Work required →
Should a line in the entries below contain "Serine", return that line.

Saved entries
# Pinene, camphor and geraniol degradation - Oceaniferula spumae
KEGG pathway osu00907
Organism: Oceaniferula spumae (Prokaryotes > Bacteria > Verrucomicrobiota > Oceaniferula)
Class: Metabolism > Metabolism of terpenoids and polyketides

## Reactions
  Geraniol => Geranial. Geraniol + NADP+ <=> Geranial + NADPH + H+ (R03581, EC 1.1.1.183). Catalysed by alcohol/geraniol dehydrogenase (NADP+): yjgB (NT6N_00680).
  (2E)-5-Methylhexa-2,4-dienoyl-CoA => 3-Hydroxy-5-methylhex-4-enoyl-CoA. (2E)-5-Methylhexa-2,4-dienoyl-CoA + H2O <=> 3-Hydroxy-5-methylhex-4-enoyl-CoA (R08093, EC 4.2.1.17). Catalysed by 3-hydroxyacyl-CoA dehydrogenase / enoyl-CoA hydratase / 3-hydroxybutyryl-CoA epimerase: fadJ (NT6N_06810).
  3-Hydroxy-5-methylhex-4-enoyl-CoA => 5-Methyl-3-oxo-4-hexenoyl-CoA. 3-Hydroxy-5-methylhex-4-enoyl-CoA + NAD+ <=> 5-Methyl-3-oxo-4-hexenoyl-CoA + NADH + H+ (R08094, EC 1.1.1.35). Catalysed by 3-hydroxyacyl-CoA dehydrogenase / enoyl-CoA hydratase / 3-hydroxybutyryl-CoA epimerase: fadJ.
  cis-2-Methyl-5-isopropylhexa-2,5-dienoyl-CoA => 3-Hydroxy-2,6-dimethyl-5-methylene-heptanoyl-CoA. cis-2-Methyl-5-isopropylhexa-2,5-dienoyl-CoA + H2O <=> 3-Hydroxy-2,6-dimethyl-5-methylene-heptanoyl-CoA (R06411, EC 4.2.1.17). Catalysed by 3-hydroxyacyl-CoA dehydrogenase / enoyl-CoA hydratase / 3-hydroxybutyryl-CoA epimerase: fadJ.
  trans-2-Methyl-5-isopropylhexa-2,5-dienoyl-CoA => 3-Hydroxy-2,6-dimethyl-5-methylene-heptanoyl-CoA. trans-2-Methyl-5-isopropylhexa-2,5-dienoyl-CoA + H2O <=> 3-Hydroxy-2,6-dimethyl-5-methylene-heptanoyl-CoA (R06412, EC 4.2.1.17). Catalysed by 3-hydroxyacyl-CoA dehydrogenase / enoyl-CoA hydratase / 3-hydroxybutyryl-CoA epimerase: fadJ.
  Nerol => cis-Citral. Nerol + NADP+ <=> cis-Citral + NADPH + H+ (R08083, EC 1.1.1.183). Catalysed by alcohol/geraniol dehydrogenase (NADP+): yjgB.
==
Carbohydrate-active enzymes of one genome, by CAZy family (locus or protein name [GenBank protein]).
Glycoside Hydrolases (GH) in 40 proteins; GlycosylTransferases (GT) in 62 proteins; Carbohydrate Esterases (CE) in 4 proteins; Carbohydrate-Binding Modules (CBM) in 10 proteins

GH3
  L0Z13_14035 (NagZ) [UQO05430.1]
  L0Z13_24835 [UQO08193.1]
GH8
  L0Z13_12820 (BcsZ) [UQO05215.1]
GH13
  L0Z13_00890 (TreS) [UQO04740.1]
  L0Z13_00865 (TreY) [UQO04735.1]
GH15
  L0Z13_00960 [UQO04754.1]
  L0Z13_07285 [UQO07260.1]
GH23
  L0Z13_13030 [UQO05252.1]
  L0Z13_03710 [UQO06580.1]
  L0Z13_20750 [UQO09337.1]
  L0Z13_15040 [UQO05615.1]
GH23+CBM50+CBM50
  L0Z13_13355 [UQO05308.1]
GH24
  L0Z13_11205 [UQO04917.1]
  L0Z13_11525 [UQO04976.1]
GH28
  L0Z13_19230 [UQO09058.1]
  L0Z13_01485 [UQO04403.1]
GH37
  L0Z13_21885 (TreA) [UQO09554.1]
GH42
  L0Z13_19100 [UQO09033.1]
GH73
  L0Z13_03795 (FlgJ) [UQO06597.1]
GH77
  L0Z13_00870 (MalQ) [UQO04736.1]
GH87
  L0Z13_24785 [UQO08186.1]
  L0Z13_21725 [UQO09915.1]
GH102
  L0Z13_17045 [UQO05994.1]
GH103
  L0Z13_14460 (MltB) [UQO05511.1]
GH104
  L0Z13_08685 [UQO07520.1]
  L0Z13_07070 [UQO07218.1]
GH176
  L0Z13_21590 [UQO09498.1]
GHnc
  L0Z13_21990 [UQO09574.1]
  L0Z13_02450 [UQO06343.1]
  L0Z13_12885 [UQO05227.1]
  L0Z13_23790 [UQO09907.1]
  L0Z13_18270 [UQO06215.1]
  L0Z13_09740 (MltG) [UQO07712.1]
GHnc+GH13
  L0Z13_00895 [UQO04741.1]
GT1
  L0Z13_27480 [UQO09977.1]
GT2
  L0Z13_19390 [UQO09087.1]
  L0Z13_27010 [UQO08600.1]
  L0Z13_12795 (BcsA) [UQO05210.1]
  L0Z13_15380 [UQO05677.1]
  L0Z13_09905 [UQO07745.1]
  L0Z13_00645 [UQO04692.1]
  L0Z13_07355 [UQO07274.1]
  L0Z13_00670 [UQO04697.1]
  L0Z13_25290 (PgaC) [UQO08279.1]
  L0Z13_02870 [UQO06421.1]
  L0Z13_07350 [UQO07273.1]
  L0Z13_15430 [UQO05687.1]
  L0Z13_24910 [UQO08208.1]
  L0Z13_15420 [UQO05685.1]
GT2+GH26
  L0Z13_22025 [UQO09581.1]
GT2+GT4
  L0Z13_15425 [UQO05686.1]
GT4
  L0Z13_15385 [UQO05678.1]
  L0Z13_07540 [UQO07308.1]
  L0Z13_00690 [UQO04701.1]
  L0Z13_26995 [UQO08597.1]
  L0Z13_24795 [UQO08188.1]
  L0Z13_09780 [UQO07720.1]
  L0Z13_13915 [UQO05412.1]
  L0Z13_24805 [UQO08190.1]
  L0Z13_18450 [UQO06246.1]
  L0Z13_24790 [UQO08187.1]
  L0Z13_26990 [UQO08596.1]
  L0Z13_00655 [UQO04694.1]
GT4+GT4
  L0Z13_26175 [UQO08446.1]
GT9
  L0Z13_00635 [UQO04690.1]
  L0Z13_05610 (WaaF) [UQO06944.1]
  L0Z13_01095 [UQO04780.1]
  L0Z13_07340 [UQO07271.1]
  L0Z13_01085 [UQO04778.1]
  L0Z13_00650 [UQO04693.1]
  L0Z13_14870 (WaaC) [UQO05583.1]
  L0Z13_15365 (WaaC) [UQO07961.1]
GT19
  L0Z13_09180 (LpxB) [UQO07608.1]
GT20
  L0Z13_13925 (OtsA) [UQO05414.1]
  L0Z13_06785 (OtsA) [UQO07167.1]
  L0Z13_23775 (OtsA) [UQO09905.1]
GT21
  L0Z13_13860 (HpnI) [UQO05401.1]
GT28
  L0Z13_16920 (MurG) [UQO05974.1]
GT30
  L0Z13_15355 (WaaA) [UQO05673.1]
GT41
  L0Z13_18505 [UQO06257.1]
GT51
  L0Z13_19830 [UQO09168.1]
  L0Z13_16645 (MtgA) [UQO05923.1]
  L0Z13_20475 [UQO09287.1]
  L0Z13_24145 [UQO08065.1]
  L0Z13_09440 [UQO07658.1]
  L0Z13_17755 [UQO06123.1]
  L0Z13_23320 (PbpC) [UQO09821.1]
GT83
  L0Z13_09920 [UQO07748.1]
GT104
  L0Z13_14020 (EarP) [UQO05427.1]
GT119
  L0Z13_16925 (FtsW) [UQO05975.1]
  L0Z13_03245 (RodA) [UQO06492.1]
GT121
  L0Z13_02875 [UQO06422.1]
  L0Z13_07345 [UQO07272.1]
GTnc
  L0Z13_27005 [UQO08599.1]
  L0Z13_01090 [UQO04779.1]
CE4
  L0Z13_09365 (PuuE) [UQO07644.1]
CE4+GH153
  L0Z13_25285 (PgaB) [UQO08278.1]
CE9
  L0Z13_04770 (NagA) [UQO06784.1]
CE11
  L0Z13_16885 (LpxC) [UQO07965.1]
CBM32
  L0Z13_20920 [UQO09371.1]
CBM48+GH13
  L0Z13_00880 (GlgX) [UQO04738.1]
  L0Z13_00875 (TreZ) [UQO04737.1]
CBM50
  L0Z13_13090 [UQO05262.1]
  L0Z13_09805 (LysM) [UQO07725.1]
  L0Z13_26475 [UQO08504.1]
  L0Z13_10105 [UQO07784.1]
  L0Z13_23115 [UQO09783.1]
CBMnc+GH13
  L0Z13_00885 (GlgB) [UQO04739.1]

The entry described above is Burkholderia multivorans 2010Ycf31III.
...
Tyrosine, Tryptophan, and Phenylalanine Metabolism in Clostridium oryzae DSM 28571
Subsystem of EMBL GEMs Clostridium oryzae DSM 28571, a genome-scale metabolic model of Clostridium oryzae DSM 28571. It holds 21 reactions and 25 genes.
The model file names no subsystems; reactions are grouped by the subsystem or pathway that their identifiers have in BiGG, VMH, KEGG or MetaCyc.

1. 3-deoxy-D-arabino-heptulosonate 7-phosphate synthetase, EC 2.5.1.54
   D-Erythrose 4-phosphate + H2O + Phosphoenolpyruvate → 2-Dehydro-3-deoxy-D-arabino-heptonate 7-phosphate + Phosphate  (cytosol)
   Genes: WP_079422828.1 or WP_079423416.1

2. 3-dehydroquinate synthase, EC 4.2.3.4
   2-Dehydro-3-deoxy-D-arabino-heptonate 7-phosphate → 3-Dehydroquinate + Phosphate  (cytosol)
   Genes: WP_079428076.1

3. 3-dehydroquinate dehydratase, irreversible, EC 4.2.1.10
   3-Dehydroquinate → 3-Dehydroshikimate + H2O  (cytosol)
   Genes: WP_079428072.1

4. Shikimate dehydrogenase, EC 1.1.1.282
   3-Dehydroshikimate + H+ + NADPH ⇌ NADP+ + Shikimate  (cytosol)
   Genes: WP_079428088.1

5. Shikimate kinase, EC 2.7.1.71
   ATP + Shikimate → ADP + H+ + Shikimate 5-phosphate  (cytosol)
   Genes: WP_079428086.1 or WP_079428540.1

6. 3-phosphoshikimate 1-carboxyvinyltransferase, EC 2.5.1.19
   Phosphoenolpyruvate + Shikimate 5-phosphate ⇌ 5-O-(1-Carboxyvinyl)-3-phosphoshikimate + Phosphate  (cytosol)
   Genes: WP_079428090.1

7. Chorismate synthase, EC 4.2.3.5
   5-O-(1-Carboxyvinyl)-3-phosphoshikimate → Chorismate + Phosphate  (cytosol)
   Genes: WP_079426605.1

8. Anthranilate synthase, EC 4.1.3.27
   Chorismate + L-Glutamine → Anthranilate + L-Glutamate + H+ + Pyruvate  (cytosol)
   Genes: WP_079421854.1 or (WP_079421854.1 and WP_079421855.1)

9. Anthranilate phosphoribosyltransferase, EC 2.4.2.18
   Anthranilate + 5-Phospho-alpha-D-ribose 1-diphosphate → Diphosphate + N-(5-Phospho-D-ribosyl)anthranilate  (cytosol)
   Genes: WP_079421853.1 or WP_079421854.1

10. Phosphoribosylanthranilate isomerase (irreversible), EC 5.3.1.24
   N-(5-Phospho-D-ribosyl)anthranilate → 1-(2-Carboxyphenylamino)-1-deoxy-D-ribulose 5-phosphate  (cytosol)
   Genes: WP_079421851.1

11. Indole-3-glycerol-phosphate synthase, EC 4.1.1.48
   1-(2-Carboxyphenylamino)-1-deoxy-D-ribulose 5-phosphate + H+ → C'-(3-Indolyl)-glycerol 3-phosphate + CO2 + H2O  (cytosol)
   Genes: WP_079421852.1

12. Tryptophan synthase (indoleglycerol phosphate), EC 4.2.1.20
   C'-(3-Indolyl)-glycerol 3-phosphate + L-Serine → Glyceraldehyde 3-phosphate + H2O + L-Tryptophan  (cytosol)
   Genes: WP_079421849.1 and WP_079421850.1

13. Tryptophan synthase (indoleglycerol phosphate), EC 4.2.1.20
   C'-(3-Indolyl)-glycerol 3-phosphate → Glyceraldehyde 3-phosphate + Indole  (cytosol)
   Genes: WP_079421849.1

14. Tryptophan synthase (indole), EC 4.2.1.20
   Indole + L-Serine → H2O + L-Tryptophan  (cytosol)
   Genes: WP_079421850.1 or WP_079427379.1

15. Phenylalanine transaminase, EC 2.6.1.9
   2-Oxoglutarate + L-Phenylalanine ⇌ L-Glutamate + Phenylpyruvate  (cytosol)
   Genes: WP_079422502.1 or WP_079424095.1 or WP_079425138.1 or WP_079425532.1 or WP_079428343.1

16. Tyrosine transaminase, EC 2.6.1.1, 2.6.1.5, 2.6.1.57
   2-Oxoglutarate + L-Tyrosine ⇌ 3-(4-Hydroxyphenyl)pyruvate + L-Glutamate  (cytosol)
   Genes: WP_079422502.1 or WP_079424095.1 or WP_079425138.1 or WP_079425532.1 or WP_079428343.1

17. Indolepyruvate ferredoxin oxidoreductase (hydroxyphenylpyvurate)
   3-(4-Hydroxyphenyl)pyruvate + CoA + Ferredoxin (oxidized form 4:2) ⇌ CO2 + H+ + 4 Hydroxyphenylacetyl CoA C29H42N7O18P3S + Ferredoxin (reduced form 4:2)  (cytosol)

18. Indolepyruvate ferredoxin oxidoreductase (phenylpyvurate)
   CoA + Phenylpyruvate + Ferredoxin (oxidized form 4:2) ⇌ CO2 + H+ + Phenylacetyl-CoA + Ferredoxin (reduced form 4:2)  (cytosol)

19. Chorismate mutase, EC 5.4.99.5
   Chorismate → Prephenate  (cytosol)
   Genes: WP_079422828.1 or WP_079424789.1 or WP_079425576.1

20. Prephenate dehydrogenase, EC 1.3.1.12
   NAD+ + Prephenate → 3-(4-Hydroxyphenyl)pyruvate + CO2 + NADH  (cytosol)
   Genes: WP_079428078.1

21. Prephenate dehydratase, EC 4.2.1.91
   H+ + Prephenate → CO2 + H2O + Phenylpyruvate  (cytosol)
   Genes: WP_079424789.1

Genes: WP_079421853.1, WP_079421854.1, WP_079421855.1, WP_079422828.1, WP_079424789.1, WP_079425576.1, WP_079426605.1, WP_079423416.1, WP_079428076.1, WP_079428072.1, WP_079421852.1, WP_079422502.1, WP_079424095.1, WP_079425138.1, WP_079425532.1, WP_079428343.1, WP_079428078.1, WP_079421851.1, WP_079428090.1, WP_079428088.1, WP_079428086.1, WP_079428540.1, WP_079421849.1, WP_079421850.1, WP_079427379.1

Answer to the problem →
   C'-(3-Indolyl)-glycerol 3-phosphate + L-Serine → Glyceraldehyde 3-phosphate + H2O + L-Tryptophan  (cytosol)
   Indole + L-Serine → H2O + L-Tryptophan  (cytosol)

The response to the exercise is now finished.